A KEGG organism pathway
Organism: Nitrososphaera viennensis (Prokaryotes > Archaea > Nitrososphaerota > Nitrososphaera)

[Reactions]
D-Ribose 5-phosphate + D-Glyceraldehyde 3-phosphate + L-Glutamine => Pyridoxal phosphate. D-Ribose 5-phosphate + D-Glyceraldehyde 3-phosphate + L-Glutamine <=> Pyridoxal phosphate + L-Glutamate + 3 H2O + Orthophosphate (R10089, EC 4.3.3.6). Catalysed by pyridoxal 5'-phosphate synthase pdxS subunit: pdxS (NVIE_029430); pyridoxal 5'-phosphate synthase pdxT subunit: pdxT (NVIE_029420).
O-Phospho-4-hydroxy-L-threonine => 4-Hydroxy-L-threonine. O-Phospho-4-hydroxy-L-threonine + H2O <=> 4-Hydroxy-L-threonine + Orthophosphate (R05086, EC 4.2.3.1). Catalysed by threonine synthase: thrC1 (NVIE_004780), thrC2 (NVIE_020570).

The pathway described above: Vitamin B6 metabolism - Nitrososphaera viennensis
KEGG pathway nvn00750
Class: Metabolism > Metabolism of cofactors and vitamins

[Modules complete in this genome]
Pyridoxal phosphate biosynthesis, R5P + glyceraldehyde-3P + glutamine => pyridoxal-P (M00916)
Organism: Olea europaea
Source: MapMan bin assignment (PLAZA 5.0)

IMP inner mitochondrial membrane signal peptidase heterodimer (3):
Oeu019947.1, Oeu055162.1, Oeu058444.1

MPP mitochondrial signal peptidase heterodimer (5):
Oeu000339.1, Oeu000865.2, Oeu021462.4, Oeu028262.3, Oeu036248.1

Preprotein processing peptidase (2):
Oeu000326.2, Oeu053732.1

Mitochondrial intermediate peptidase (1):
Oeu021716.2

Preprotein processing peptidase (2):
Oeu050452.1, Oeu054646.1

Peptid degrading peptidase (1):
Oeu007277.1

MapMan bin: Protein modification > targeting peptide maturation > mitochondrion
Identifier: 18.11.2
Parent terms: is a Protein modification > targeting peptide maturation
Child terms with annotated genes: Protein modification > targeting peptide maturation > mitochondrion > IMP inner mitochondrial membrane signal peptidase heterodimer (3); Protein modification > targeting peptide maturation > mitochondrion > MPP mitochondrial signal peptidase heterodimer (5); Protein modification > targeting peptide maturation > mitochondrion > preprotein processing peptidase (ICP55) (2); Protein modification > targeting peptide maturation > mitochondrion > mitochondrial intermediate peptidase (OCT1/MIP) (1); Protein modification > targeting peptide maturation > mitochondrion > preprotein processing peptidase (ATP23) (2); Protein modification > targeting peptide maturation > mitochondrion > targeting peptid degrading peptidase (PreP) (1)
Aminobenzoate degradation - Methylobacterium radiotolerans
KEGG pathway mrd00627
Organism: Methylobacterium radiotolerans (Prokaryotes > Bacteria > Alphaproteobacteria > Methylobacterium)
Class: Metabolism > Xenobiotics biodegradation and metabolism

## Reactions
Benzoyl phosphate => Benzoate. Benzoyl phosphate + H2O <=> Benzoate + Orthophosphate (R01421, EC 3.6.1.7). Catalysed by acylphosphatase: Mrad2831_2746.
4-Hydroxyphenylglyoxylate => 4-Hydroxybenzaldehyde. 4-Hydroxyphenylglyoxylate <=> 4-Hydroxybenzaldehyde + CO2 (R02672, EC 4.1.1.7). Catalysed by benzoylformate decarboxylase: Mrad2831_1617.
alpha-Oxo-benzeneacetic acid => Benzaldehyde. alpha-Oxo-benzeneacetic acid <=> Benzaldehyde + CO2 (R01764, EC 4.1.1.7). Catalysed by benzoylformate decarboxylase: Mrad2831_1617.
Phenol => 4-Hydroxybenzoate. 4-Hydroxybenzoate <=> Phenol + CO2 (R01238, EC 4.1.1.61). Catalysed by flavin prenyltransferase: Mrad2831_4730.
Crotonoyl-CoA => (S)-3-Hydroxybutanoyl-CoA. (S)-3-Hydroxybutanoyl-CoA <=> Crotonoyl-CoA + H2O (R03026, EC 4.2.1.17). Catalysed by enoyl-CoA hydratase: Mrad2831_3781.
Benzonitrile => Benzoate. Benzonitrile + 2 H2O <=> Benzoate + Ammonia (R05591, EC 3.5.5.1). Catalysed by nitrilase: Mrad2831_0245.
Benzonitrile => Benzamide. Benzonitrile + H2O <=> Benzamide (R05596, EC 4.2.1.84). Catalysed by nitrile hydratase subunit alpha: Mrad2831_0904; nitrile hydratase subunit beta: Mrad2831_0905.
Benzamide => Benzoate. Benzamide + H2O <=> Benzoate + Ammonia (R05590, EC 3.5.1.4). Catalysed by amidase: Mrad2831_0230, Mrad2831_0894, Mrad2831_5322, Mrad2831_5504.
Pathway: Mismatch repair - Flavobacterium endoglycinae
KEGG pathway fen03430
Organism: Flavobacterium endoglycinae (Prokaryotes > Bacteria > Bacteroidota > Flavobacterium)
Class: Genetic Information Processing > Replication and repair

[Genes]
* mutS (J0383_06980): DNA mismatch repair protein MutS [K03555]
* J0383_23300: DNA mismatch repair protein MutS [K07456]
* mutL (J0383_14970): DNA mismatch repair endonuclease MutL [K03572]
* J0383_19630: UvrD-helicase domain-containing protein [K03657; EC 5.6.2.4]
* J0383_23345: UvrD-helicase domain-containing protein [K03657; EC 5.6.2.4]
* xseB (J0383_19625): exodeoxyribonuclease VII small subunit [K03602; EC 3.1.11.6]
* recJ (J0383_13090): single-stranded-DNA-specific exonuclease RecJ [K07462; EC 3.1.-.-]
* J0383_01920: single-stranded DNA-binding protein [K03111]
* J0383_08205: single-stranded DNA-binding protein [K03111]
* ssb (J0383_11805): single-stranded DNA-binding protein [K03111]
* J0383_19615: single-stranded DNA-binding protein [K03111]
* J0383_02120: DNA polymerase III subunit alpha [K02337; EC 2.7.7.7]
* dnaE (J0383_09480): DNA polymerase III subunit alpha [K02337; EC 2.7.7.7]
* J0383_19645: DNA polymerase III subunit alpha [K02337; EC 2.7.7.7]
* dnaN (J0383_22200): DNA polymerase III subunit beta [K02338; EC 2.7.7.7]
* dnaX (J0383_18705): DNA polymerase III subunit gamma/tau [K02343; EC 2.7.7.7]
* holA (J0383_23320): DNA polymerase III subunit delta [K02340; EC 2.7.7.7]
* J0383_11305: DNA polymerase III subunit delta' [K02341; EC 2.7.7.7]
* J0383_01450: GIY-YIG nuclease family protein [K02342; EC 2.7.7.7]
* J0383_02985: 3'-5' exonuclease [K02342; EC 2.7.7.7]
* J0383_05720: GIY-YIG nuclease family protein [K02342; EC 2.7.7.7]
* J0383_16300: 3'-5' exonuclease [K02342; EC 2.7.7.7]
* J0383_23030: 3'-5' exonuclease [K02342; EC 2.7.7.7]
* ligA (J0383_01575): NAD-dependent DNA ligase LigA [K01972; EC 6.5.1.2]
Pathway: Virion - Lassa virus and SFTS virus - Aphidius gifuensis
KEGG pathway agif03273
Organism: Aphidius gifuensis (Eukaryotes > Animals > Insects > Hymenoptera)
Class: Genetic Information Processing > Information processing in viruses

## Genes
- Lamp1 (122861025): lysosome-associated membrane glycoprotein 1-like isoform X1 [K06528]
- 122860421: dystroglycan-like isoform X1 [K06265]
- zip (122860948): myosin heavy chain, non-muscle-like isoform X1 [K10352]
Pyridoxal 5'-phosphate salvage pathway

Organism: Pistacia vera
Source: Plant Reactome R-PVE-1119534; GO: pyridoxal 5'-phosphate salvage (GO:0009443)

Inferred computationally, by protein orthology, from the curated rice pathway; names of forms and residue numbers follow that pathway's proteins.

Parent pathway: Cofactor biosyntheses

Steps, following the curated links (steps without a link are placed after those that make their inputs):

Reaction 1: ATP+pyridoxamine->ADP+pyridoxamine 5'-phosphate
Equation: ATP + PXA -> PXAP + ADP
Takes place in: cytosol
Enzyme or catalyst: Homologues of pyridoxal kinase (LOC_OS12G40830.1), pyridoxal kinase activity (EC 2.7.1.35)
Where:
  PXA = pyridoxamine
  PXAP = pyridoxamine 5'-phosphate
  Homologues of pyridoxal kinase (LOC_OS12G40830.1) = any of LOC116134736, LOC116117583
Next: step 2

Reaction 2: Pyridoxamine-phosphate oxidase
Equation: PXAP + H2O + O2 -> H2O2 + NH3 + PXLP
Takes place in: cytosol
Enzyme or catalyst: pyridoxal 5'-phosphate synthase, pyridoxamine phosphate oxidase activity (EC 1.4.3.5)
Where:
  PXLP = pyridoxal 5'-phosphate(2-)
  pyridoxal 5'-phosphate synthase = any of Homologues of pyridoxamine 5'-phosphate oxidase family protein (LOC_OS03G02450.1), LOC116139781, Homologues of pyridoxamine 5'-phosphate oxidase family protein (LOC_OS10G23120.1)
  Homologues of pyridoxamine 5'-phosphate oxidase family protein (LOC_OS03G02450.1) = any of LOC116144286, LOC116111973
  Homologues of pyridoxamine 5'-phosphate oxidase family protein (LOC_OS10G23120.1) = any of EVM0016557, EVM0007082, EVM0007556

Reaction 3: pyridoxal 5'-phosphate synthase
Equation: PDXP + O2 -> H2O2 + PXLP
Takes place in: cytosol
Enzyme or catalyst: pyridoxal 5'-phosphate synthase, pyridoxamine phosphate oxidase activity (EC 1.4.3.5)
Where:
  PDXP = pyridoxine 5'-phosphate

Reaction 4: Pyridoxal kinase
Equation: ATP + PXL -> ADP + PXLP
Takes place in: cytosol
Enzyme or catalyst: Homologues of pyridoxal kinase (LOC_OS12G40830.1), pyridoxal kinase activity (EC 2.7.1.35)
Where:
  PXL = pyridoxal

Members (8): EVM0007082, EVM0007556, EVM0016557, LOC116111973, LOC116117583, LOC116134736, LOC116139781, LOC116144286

++++++++++

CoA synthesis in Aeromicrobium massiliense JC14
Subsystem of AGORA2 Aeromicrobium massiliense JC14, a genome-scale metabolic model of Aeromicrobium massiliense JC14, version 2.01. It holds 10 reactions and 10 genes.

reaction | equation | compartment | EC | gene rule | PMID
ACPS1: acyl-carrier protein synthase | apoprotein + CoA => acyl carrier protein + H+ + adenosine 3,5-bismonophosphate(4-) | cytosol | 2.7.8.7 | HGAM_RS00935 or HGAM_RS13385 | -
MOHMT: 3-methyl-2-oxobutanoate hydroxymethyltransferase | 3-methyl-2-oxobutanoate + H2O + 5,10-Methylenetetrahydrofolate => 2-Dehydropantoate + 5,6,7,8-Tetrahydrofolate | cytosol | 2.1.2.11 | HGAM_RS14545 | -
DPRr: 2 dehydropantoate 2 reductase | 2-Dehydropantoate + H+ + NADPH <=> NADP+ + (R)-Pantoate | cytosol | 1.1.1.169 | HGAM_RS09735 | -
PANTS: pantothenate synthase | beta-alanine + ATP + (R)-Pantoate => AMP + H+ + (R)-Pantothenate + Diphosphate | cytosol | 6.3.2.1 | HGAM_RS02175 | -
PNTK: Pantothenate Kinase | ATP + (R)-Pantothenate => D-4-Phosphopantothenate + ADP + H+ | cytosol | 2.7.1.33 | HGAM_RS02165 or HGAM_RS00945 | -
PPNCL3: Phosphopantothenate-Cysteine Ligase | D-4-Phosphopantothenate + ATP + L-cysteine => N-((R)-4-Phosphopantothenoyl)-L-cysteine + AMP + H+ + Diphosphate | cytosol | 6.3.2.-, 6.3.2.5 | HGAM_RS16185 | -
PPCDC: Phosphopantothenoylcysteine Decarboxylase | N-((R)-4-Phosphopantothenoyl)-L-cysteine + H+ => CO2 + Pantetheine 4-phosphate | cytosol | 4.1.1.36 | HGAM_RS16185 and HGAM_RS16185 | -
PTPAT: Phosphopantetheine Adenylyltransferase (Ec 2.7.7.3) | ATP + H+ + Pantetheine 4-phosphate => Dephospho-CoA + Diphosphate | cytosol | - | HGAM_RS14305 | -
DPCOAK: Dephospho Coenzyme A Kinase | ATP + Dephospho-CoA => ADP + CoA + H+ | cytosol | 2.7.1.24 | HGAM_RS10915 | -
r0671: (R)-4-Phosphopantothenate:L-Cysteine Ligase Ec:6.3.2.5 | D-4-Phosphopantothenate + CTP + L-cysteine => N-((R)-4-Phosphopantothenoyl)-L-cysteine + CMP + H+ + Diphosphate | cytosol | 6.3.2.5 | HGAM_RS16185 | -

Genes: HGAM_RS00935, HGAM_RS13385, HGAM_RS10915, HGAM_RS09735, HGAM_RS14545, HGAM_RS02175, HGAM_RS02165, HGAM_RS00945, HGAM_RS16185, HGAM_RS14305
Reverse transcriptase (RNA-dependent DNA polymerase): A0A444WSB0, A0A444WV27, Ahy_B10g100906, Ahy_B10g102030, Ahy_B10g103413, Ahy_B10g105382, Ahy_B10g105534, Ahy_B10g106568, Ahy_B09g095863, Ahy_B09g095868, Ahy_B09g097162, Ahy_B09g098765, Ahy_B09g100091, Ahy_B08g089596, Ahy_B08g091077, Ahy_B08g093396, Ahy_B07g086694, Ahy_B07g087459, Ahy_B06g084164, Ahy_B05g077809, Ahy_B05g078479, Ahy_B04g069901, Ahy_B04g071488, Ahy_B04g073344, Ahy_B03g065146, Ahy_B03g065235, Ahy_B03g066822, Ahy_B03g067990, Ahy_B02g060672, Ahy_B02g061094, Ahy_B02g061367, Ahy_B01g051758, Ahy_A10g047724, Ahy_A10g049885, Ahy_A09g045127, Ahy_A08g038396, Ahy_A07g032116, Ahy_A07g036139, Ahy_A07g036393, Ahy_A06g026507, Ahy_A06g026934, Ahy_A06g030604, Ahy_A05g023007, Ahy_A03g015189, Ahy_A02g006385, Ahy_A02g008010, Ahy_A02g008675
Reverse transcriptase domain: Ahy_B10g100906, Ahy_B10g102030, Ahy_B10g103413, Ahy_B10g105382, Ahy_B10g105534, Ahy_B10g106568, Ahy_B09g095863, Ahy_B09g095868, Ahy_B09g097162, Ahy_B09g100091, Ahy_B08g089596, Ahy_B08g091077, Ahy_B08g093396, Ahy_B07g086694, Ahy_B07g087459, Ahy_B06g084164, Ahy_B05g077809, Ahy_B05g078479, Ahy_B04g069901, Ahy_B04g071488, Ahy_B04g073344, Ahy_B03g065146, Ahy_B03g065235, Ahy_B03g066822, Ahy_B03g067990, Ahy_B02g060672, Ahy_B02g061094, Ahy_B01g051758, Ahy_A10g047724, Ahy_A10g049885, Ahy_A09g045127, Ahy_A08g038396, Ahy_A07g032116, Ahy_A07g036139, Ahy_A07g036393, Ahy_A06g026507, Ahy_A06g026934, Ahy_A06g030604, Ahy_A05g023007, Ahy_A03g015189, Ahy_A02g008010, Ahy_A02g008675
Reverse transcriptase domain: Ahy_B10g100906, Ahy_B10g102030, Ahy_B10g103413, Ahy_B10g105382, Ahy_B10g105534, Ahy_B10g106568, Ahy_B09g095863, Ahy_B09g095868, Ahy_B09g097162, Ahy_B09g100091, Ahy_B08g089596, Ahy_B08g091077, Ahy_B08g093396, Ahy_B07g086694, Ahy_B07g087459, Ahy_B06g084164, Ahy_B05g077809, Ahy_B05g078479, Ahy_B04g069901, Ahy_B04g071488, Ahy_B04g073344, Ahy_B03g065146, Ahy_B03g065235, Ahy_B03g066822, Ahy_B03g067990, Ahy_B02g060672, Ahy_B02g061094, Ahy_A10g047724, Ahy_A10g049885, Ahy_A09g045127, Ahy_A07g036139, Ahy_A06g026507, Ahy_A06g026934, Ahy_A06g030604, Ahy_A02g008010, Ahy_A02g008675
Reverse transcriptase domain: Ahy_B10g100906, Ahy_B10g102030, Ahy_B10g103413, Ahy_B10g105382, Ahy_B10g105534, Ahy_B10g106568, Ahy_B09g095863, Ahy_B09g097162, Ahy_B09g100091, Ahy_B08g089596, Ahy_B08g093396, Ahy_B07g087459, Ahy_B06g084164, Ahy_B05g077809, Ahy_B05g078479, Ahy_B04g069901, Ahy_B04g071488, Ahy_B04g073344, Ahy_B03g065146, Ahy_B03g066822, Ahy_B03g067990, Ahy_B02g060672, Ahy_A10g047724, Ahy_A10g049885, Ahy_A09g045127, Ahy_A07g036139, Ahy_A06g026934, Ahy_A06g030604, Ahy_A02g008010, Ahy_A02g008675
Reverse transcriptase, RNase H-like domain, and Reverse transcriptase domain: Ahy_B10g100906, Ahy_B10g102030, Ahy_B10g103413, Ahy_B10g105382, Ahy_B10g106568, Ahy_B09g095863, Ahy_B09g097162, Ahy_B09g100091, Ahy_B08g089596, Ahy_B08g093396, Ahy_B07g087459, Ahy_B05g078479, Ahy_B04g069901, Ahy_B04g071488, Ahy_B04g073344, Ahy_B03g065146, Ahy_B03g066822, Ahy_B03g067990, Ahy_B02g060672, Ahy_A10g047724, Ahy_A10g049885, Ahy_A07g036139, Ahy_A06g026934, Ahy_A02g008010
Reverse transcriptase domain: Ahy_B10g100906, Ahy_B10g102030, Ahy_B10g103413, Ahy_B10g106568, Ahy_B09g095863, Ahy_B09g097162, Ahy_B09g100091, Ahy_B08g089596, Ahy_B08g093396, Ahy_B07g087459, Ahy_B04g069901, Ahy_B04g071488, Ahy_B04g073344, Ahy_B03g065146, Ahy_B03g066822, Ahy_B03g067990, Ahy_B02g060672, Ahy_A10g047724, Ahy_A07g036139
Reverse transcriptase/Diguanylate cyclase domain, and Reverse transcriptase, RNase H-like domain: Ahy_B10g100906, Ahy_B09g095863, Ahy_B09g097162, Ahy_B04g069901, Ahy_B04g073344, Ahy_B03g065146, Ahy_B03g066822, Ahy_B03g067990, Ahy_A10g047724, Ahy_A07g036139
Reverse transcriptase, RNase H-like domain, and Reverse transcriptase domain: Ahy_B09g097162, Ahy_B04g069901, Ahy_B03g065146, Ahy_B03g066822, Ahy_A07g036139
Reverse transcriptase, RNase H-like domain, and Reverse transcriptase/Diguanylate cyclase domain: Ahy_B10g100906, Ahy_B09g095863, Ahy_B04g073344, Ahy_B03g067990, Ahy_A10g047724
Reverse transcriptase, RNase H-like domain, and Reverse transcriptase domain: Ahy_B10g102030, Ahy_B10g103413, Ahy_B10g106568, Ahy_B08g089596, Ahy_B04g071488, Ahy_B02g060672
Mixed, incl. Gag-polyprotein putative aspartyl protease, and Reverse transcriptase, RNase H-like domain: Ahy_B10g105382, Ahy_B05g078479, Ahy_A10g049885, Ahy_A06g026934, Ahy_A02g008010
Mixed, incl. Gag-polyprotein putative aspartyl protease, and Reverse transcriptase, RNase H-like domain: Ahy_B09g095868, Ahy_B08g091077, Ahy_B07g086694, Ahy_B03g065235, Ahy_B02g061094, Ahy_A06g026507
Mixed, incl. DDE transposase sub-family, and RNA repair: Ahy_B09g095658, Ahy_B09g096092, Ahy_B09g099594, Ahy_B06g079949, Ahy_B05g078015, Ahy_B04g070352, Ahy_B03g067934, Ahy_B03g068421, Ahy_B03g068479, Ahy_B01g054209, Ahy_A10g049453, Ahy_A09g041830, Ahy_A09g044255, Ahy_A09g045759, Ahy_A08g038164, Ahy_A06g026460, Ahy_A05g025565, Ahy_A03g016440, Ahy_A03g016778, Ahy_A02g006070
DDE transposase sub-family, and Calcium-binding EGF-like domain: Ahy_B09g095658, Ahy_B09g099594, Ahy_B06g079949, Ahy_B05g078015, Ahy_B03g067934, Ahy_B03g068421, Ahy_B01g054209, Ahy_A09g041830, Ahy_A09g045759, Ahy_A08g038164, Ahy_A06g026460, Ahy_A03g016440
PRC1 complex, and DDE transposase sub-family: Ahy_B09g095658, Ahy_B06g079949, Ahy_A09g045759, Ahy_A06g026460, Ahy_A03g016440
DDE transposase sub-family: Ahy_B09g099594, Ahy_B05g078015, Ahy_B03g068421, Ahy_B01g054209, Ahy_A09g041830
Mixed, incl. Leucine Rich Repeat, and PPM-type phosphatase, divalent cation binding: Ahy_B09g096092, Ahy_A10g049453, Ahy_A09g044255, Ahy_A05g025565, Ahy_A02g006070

++++++++++

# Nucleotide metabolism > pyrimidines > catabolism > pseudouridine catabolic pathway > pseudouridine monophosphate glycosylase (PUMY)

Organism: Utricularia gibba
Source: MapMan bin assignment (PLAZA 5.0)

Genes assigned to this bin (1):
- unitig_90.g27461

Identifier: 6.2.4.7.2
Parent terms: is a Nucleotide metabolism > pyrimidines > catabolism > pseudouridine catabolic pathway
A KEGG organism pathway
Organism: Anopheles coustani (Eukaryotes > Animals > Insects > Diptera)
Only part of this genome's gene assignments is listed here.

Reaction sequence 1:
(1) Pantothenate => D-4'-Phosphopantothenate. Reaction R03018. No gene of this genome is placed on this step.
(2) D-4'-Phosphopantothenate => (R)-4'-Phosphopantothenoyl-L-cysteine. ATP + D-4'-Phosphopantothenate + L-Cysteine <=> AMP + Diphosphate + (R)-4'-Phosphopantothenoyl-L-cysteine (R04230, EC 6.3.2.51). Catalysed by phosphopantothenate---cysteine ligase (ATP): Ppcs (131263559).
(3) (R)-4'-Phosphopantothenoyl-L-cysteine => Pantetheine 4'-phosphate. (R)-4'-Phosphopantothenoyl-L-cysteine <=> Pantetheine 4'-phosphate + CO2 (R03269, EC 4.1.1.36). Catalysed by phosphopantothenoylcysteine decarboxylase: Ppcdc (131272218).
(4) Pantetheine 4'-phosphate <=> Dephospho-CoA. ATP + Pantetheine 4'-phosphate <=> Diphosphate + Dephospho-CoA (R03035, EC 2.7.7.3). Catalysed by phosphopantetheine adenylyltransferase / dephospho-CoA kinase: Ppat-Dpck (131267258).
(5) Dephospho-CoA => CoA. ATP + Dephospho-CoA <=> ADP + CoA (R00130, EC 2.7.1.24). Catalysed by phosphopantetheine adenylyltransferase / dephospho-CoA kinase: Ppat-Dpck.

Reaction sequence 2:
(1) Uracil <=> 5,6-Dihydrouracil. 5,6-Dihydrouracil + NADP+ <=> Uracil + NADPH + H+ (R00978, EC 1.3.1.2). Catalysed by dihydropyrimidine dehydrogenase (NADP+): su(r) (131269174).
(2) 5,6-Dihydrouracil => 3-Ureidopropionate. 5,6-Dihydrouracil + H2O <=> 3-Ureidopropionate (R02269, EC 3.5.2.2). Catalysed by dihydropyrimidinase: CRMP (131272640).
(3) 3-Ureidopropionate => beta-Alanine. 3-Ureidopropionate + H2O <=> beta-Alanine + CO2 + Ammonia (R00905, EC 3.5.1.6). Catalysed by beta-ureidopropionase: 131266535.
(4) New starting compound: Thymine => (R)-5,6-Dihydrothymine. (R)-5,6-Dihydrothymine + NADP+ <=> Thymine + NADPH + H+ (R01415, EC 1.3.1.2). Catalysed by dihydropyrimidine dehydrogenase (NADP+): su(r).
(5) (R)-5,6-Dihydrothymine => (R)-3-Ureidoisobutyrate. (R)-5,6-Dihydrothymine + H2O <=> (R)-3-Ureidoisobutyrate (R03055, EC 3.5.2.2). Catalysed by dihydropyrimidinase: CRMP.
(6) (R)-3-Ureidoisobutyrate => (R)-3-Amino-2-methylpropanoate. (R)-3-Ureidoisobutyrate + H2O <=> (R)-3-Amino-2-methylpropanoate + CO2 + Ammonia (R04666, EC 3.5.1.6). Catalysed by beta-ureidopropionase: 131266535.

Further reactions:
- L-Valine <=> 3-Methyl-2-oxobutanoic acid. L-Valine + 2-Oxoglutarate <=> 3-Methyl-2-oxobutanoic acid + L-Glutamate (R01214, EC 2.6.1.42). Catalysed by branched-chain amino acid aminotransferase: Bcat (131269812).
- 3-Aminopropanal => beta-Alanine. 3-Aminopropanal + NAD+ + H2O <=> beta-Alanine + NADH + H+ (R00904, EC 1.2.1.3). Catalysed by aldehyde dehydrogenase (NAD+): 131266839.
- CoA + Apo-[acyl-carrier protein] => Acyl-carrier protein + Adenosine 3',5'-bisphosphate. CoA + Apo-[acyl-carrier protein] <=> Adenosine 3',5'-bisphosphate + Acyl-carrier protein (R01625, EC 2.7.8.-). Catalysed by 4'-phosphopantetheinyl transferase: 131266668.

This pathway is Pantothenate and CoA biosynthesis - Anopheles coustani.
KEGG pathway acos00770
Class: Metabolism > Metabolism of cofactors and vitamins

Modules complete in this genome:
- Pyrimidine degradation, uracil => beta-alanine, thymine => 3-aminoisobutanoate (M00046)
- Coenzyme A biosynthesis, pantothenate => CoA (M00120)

++++++++++

Work required: In the entries above, how many lines hold the word "protease"? State the number and nothing else.

Expected answer: 2